§ Work required: Go through the entries and copy every line that has the string "reductase" in it.

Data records
· · · · · · ·
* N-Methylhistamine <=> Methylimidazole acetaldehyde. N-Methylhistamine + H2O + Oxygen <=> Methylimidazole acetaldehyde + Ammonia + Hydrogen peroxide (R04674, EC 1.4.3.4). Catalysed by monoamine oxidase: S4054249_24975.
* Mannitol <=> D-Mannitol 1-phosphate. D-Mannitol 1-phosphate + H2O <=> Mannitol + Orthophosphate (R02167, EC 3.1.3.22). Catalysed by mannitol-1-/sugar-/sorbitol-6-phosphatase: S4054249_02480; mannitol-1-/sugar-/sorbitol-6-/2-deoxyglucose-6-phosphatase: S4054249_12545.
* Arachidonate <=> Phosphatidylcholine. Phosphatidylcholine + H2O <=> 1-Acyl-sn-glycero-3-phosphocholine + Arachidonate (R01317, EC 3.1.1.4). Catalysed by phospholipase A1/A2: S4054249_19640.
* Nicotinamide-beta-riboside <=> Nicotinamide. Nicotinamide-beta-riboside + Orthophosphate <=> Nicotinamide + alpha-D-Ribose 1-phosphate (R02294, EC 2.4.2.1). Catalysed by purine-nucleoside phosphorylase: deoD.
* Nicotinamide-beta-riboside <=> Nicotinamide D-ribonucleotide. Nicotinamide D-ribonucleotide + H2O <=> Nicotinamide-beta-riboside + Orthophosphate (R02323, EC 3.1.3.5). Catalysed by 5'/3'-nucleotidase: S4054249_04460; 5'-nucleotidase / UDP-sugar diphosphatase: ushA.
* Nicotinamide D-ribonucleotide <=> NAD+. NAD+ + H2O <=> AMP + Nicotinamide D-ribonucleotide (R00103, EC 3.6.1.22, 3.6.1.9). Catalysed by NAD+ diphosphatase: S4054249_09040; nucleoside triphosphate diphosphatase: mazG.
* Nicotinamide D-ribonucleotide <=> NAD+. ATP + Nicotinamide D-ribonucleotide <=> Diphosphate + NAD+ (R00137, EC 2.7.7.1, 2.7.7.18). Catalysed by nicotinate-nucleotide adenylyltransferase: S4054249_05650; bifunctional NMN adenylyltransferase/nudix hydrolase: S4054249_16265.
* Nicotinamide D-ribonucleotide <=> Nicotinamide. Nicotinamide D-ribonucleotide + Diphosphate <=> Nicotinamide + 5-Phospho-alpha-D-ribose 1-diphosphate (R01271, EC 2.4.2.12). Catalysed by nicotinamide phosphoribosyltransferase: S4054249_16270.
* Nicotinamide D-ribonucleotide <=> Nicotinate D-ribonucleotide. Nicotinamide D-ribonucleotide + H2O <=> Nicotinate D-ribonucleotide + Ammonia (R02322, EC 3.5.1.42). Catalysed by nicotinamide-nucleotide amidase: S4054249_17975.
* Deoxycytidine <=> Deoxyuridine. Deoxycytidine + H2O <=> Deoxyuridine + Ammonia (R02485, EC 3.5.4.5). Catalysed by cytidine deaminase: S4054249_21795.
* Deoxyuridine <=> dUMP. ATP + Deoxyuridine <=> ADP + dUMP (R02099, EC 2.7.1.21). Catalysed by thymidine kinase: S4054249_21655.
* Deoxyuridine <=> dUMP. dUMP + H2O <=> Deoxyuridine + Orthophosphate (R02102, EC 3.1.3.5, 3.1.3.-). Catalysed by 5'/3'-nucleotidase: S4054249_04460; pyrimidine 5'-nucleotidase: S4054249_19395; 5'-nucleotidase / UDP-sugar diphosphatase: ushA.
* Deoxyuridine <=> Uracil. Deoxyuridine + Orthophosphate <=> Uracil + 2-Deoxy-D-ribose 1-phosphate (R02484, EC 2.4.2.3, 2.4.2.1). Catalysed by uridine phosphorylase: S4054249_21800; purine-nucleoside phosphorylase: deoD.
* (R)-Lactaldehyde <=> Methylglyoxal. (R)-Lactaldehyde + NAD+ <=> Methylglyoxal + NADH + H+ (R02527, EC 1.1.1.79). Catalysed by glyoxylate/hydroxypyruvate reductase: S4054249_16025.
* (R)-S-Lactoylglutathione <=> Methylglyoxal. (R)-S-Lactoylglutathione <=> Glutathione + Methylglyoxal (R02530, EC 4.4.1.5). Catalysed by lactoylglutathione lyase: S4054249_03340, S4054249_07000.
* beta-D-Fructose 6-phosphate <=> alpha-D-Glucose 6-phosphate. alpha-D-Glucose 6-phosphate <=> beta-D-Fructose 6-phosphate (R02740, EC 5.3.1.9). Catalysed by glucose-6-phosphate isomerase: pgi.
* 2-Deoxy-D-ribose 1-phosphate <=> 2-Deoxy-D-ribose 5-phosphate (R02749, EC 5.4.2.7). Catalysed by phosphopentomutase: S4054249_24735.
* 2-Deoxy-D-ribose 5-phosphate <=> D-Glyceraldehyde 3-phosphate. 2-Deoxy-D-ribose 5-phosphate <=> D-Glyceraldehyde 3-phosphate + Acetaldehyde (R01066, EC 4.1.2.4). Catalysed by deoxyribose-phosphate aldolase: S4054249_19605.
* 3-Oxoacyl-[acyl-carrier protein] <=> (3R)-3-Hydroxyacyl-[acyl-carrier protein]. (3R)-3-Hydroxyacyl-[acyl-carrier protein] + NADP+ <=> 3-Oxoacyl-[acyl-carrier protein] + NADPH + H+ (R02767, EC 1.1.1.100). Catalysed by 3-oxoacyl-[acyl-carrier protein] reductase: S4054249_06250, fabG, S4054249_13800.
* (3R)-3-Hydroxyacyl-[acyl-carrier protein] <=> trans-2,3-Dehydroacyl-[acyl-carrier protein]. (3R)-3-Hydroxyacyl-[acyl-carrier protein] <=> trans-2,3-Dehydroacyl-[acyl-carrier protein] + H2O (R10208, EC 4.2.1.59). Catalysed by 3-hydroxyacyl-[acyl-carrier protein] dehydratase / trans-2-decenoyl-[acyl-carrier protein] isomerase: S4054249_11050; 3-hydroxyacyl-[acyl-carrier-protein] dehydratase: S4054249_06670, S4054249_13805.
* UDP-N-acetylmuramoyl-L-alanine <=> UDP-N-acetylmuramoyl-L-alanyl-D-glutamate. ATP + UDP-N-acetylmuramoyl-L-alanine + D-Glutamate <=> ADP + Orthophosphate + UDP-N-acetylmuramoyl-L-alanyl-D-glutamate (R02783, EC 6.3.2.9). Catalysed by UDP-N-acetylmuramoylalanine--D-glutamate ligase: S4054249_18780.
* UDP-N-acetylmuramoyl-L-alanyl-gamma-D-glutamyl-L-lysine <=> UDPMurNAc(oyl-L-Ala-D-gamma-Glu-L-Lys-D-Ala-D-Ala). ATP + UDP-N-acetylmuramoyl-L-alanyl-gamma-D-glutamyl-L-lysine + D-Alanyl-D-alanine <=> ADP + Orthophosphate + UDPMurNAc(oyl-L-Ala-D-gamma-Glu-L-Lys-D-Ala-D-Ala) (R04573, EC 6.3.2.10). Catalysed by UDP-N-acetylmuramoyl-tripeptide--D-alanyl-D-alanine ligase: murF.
· · · · · · ·
§ Result of the exercise:
* (R)-Lactaldehyde <=> Methylglyoxal. (R)-Lactaldehyde + NAD+ <=> Methylglyoxal + NADH + H+ (R02527, EC 1.1.1.79). Catalysed by glyoxylate/hydroxypyruvate reductase: S4054249_16025.
* 3-Oxoacyl-[acyl-carrier protein] <=> (3R)-3-Hydroxyacyl-[acyl-carrier protein]. (3R)-3-Hydroxyacyl-[acyl-carrier protein] + NADP+ <=> 3-Oxoacyl-[acyl-carrier protein] + NADPH + H+ (R02767, EC 1.1.1.100). Catalysed by 3-oxoacyl-[acyl-carrier protein] reductase: S4054249_06250, fabG, S4054249_13800.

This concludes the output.